Another method of making ampicillin is analogous to the method described above, and it differs in the method of protecting the α-amino group in the initial phenylglycine. In order to do this, acetoacetic ester is reacted with the sodium salt of phenylglycine, which forms an intermediate—aminocrontonic ester (32.1.1.17). Subsequent transformation of this product to the mixed anhydride (32.1.1.18) followed by a reaction with 6-APA in the presence of sodium bicarbonate gives ampicillin (32.1.1.16) in the form of a sodium
salt.
A method of directly acylating 6-APA with phenylglycine chloride hydrochloride also has been proposed.
Potential Exposure
Used as an antibiotic.
Drug interactions
Potentially hazardous interactions with other drugs
Ciclosporin: may increase ciclosporin levels.

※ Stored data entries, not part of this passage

Glutathione metabolism in Staphylococcus epidermidis NIHLM039
Subsystem of AGORA2 Staphylococcus epidermidis NIHLM039, a genome-scale metabolic model of Staphylococcus epidermidis NIHLM039, version 2.01. It holds 10 reactions and 12 genes.

1. (5-Glutamyl)-peptide:amino-acid 5-glutamyltransferase, EC 2.3.2.2
   L-3-Cyanoalanine + L-glutamate + H+ <=> gamma-Glutamyl-beta-cyanoalanine + H2O  (cytosol)
   Genes: EQW00_RS02240 or WP_032605202.1

2. (5-Glutamyl)-peptide:amino-acid 5-glutamyltransferase, EC 2.3.2.2
   L-3-Cyanoalanine + L-glutamate + 2 H+ => gamma-Glutamyl-3-aminopropiononitrile + CO2 + H2O  (cytosol)
   Genes: EQW00_RS02240 or WP_032605202.1

3. Alanyl Aminopeptidase (Cys-Gly), EC 3.4.11.1, 3.4.11.2, 3.4.11.23, 3.4.13.-, 3.4.13.18
   L-cysteinylglycine + H2O => L-cysteine + Glycine  (cytosol)
   Genes: (HMPREF9985_RS10995 or WP_001830397.1) or HMPREF9985_RS05740 or HMPREF9985_RS08455

4. Gamma-Glutamylcysteine Synthetase, EC 6.3.2.2
   ATP + L-cysteine + L-glutamate => ADP + gamma-L-Glutamyl-L-cysteine + H+ + phosphate  (cytosol)

5. Glutathione Synthetase, EC 6.3.2.3
   ATP + gamma-L-Glutamyl-L-cysteine + Glycine => ADP + Reduced glutathione + H+ + phosphate  (cytosol)

6. glutathione:NADP+ oxidoreductase (CoA-acylating)
   CoA + Reduced glutathione + NADP+ <=> CoA-glutathione + NADPH  (cytosol)
   Genes: WP_002470508.1 or WP_002470270.1 or HMPREF9985_RS05895

7. Glutathione: 15-HPETE oxidoreductase
   15(S)-HPETE(1-) + 2 Reduced glutathione <=> Oxidized glutathione + H2O + (15S)-15-Hydroxy-5,8,11-cis-13-trans-eicosatetraenoate  (cytosol)
   Genes: WP_002438004.1 or WP_002470261.1

8. Glutathione Peroxidase, EC 1.11.1.9
   2 Reduced glutathione + Hydrogen peroxide => Oxidized glutathione + 2 H2O  (cytosol)
   Genes: (WP_002470261.1 or WP_002438004.1) or (WP_002438004.1 or WP_002470261.1)

9. Gamma-glutamyltransferase, EC 2.3.2.2
   L-cysteinylglycine + L-glutamate => Reduced glutathione + H2O  (cytosol)
   Genes: EQW00_RS02240 or WP_032605202.1

10. trypanothione:hydroperoxide oxidoreductase
   N1,N8-Bis(glutathionyl)spermidine + Hydroperoxide <=> H2O + ROH + Trypanothione disulfide  (cytosol)
   Genes: bcp

Genes: EQW00_RS02240, WP_032605202.1, HMPREF9985_RS10995, WP_001830397.1, HMPREF9985_RS05740, HMPREF9985_RS08455, WP_002470508.1, WP_002470270.1, HMPREF9985_RS05895, WP_002438004.1, WP_002470261.1, bcp
Other genes on the map:
* 101520130: cytochrome b-c1 complex subunit Rieske, mitochondrial [K00411; EC 7.1.1.8]
* 101530924: LOW QUALITY PROTEIN: cytochrome b-c1 complex subunit Rieske, mitochondrial-like [K00411; EC 7.1.1.8]
* CYTB (2717279): cytochrome b [K00412]
* 101524542: ubiquinol-cytochrome c reductase cytochrome c1 subunit [K00413]
* 101520891: cytochrome b-c1 complex subunit 1, mitochondrial [K00414]
* 101526896: cytochrome b-c1 complex subunit 2, mitochondrial [K00415]
* 101525568: ubiquinol-cytochrome c reductase subunit 6 [K00416]
* 101517708: ubiquinol-cytochrome c reductase subunit 7 [K00417]
* 101525514: ubiquinol-cytochrome c reductase subunit 8 [K00418]
* 101519452: ubiquinol-cytochrome c reductase subunit 9 [K00419]
* 101533286: ubiquinol-cytochrome c reductase subunit 10 [K00420]
* PPA2 (101516782): inorganic pyrophosphatase 2, mitochondrial [K01507; EC 3.6.1.1]
* PPA1 (101519598): inorganic pyrophosphatase isoform X1 [K01507; EC 3.6.1.1]
* ATP4A (101532969): potassium-transporting ATPase alpha chain 1 isoform X2 [K01542; EC 7.2.2.19]
* ATP4B (101526616): potassium-transporting ATPase subunit beta [K01543; EC 7.2.2.19]
* ATP12A (101519902): LOW QUALITY PROTEIN: potassium-transporting ATPase alpha chain 2 [K01544; EC 7.2.2.19]
* ATP8 (2717273): ATP synthase F0 subunit 8 [K02125]
* ATP6 (2717272): ATP synthase F0 subunit 6 [K02126]
* ATP5PB (101516574): ATP synthase F(0) complex subunit B1, mitochondrial [K02127]
* ATP5MC3 (101525871): ATP synthase F(0) complex subunit C3, mitochondrial [K02128]
* ATP5MC2 (101530685): ATP synthase F(0) complex subunit C2, mitochondrial [K02128]
* ATP5MC1 (101534974): ATP synthase F(0) complex subunit C1, mitochondrial [K02128]
* 118760177: ATP synthase F(0) complex subunit C1, mitochondrial-like [K02128]
* ATP5ME (101516082): F-type H+-transporting ATPase subunit e [K02129]
* ATP5MF (105942579): F-type H+-transporting ATPase subunit f [K02130]
* ATP5PF (101520104): ATP synthase-coupling factor 6, mitochondrial [K02131]
* ATP5F1A (101533393): ATP synthase subunit alpha, mitochondrial isoform X1 [K02132]
* ATP5F1B (101523449): ATP synthase subunit beta, mitochondrial [K02133; EC 7.1.2.2]
* ATP5F1D (101535571): ATP synthase subunit delta, mitochondrial [K02134]
* ATP5F1E (101526564): ATP synthase subunit epsilon, mitochondrial [K02135]
* ATP5F1C (101532542): ATP synthase subunit gamma, mitochondrial isoform X1 [K02136]
* ATP5PO (101528978): ATP synthase subunit O, mitochondrial [K02137]
* ATP5PD (101534009): ATP synthase subunit d, mitochondrial isoform X2 [K02138]
* ATP5MG (101530367): F-type H+-transporting ATPase subunit g [K02140]
* 101531015: F-type H+-transporting ATPase subunit g [K02140]
* ATP6V1H (101516815): V-type proton ATPase subunit H [K02144]
* ATP6V1A (101517947): V-type proton ATPase catalytic subunit A [K02145; EC 7.1.2.2]
* ATP6V0D1 (101522713): V-type proton ATPase subunit d 1 [K02146]
* ATP6V1B2 (101526254): V-type proton ATPase subunit B, brain isoform [K02147]
* ATP6V1B1 (101526960): V-type proton ATPase subunit B, kidney isoform [K02147]
* ATP6V1C2 (101520647): V-type proton ATPase subunit C 2 isoform X2 [K02148]
* ATP6V1C1 (101526790): V-type proton ATPase subunit C 1 isoform X2 [K02148]
* ATP6V1D (101522950): V-type proton ATPase subunit D [K02149]
* ATP6V1E2 (101520811): V-type proton ATPase subunit E 2 [K02150]
* ATP6V1E1 (101530705): V-type proton ATPase subunit E 1 [K02150]
* ATP6V1F (101529972): V-type proton ATPase subunit F [K02151]
* ATP6V1G2 (101526448): V-type proton ATPase subunit G 2 isoform X1 [K02152]
* ATP6V1G1 (101528503): V-type proton ATPase subunit G 1 isoform X1 [K02152]
* ATP6V1G3 (101530906): V-type proton ATPase subunit G 3 [K02152]
* 101521931: V-type H+-transporting ATPase subunit e [K02153]
* ATP6V0E2 (101522662): V-type H+-transporting ATPase subunit e [K02153]
* ATP6V0E1 (101531187): V-type H+-transporting ATPase subunit e [K02153]
* TCIRG1 (101516312): V-type proton ATPase 116 kDa subunit a3 [K02154]
* ATP6V0A2 (101517850): V-type proton ATPase 116 kDa subunit a2 [K02154]
* ATP6V0A1 (101529257): V-type proton ATPase 116 kDa subunit a1 isoform X4 [K02154]
* ATP6V0A4 (101530227): V-type proton ATPase 116 kDa subunit a isoform X1 [K02154]
* ATP6V0C (101533257): V-type H+-transporting ATPase 16kDa proteolipid subunit [K02155]
* COX1 (2717275): cytochrome c oxidase subunit I [K02256; EC 7.1.1.9]
* 101529893: protoheme IX farnesyltransferase, mitochondrial [K02257; EC 2.5.1.141]
* 101518243: cytochrome c oxidase assembly protein subunit 11 [K02258]
* COX15 (101532752): cytochrome c oxidase assembly protein COX15 homolog isoform X2 [K02259; EC 1.17.99.9]
* 105942642: cytochrome c oxidase assembly protein subunit 17 [K02260]
* COX2 (2717276): cytochrome c oxidase subunit II [K02261]
* COX3 (2717277): cytochrome c oxidase subunit III [K02262]
* 101526158: cytochrome c oxidase subunit 4 [K02263]
* 101530187: cytochrome c oxidase subunit 4 [K02263]
* 101529724: cytochrome c oxidase subunit 5a [K02264]
* 101535381: cytochrome c oxidase subunit 5b [K02265]
* 101519777: cytochrome c oxidase subunit 6a [K02266]
* 101522576: cytochrome c oxidase subunit 6a [K02266]
* 101531621: cytochrome c oxidase subunit 6b [K02267]
* 105942350: cytochrome c oxidase subunit 6b [K02267]
* 101523181: cytochrome c oxidase subunit 6c [K02268]
* 101519096: cytochrome c oxidase subunit 7a [K02270]
* 101521399: cytochrome c oxidase subunit 7a [K02270]
* 101523277: cytochrome c oxidase subunit 7a [K02270]
* 101524628: cytochrome c oxidase subunit 7a [K02270]
* 101524631: cytochrome c oxidase subunit 7a [K02270]
* 101528179: cytochrome c oxidase subunit 7a [K02270]
* 101529489: cytochrome c oxidase subunit 7a [K02270]
* COX7A2L (101536738): cytochrome c oxidase subunit 7a [K02270]
* 101517779: cytochrome c oxidase subunit 7b [K02271]
* 101519995: cytochrome c oxidase subunit 7b [K02271]
* 101529981: cytochrome c oxidase subunit 7b [K02271]
* 101533664: cytochrome c oxidase subunit 7b [K02271]
* 101535821: cytochrome c oxidase subunit 7b [K02271]
* 101526542: cytochrome c oxidase subunit 7c [K02272]
* 101535108: cytochrome c oxidase subunit 7c [K02272]
* 105941765: cytochrome c oxidase subunit 7c [K02272]
* 101522590: cytochrome c oxidase subunit 8 [K02273]
* 101536307: cytochrome c oxidase subunit 8 [K02273]
* ATP6V0B (101527237): V-type H+-transporting ATPase 21kDa proteolipid subunit [K03661]
* ATP6AP1 (101526854): V-type proton ATPase subunit S1 [K03662]
* 101528202: V-type H+-transporting ATPase S1 subunit [K03662]
* NDUFS4 (101521307): NADH dehydrogenase [ubiquinone] iron-sulfur protein 4, mitochondrial [K03937]
* NDUFS5 (101523703): NADH dehydrogenase [ubiquinone] iron-sulfur protein 5 [K03938]
* NDUFS6 (101535733): NADH dehydrogenase [ubiquinone] iron-sulfur protein 6, mitochondrial [K03939]
* NDUFA1 (101525197): NADH dehydrogenase [ubiquinone] 1 alpha subcomplex subunit 1 [K03945]
* NDUFA2 (101523365): NADH dehydrogenase [ubiquinone] 1 alpha subcomplex subunit 2 [K03946]
* NDUFA3 (101534341): NADH dehydrogenase [ubiquinone] 1 alpha subcomplex subunit 3 [K03947]
* COXFA4 (101519503): cytochrome c oxidase subunit NDUFA4 [K03948]
* COXFA4L2 (101521864): NADH dehydrogenase [ubiquinone] 1 alpha subcomplex subunit 4-like 2 [K03948]
* 101536286: NADH dehydrogenase (ubiquinone) 1 alpha subcomplex subunit 4 [K03948]
* NDUFA5 (101535919): NADH dehydrogenase [ubiquinone] 1 alpha subcomplex subunit 5 isoform X1 [K03949]
* 105942600: NADH dehydrogenase (ubiquinone) 1 alpha subcomplex subunit 5 [K03949]
* NDUFA6 (101535622): NADH dehydrogenase [ubiquinone] 1 alpha subcomplex subunit 6 isoform X2 [K03950]
* NDUFA7 (105942376): NADH dehydrogenase [ubiquinone] 1 alpha subcomplex subunit 7 [K03951]
* NDUFA8 (101535063): NADH dehydrogenase (ubiquinone) 1 alpha subcomplex subunit 8 [K03952]
* NDUFA9 (101529815): NADH dehydrogenase [ubiquinone] 1 alpha subcomplex subunit 9, mitochondrial [K03953]
* NDUFA10 (101517444): NADH dehydrogenase [ubiquinone] 1 alpha subcomplex subunit 10, mitochondrial [K03954]
* 101516919: NADH dehydrogenase (ubiquinone) 1 alpha/beta subcomplex 1, acyl-carrier protein [K03955]
* NDUFAB1 (101522479): acyl carrier protein, mitochondrial [K03955]
* 101522908: NADH dehydrogenase (ubiquinone) 1 alpha/beta subcomplex 1, acyl-carrier protein [K03955]
* NDUFA11 (101523318): NADH dehydrogenase [ubiquinone] 1 alpha subcomplex subunit 11 [K03956]
* NDUFB1 (101528550): NADH dehydrogenase [ubiquinone] 1 beta subcomplex subunit 1 [K03957]
* 105941651: NADH dehydrogenase (ubiquinone) 1 beta subcomplex subunit 1 [K03957]
* NDUFB2 (101526600): NADH dehydrogenase [ubiquinone] 1 beta subcomplex subunit 2, mitochondrial [K03958]
* NDUFB3 (101522263): NADH dehydrogenase [ubiquinone] 1 beta subcomplex subunit 3 [K03959]
* NDUFB4 (101532825): NADH dehydrogenase [ubiquinone] 1 beta subcomplex subunit 4 [K03960]
* NDUFB5 (101517919): NADH dehydrogenase [ubiquinone] 1 beta subcomplex subunit 5, mitochondrial isoform X1 [K03961]
* NDUFB6 (101524227): NADH dehydrogenase [ubiquinone] 1 beta subcomplex subunit 6 isoform X1 [K03962]
* NDUFB8 (101530589): NADH dehydrogenase [ubiquinone] 1 beta subcomplex subunit 8, mitochondrial [K03964]
* NDUFB9 (101520490): NADH dehydrogenase [ubiquinone] 1 beta subcomplex subunit 9 isoform X1 [K03965]
* NDUFB10 (101518340): NADH dehydrogenase [ubiquinone] 1 beta subcomplex subunit 10 [K03966]
* NDUFC1 (101525361): NADH dehydrogenase [ubiquinone] 1 subunit C1, mitochondrial [K03967]
* NDUFC2 (101525285): NADH dehydrogenase [ubiquinone] 1 subunit C2 isoform X1 [K03968]
* 101519014: cytochrome c [K08738]
* 101526617: cytochrome c [K08738]
* 101527226: cytochrome c [K08738]
* 105941493: cytochrome c [K08738]
* 105941968: cytochrome c [K08738]
* NDUFB11 (101527720): NADH dehydrogenase [ubiquinone] 1 beta subcomplex subunit 11, mitochondrial isoform X2 [K11351]
* NDUFA12 (101518780): NADH dehydrogenase [ubiquinone] 1 alpha subcomplex subunit 12 [K11352]
* NDUFA13 (101526271): NADH dehydrogenase [ubiquinone] 1 alpha subcomplex subunit 13 [K11353]
* LHPP (101519747): phospholysine phosphohistidine inorganic pyrophosphate phosphatase isoform X1 [K11725; EC 3.6.1.1, 3.1.3.-]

Reduces excretion of methotrexate (increased risk of
toxicity).
Metabolism
Ampicillin is metabolised to some extent to penicilloic
acid which is excreted in the urine.
Renal clearance of ampicillin occurs partly by glomerular
filtration and partly by tubular secretion; it is reduced by
probenecid. About 20-40% of an oral dose and 60-80%
of an IV dose may be excreted unchanged in the urine
in 6 hours. High concentrations are reached in bile; it
undergoes enterohepatic recycling and some is excreted in
the faeces.
Shipping
UN3077 Environmentally hazardous substances,
solid, n.o.s., Hazard class: 9; Labels: 9-Miscellaneous hazardous
material, Technical Name Required.
Incompatibilities
May be incompatible with oxidizers
(chlorates, nitrates, peroxides, permanganates, perchlorates,
chlorine, bromine, fluorine, etc.); contact may cause fires
or explosions. Keep away from alkaline materials, strong
bases, strong acids, oxoacids, epoxides.
Waste Disposal
It is inappropriate and possibly
dangerous to the environment to dispose of expired or waste
pharmaceuticals by flushing them down the toilet
or discarding them to the trash. Household quantities of
expired or waste pharmaceuticals may be mixed with wet cat
litter or coffee grounds, double-bagged in plastic, discard in
trash. Larger quantities shall carefully take into consideration
applicable DEA, EPA, and FDA regulations. If possible return
the pharmaceutical to the manufacturer for proper disposal
being careful to properly label and securely package the material.
Alternatively, the waste pharmaceutical shall be labeled,
securely packaged and transported by a state licensed medical
waste contractor to dispose by burial in a licensed hazardous
or toxic waste landfill or incinerator.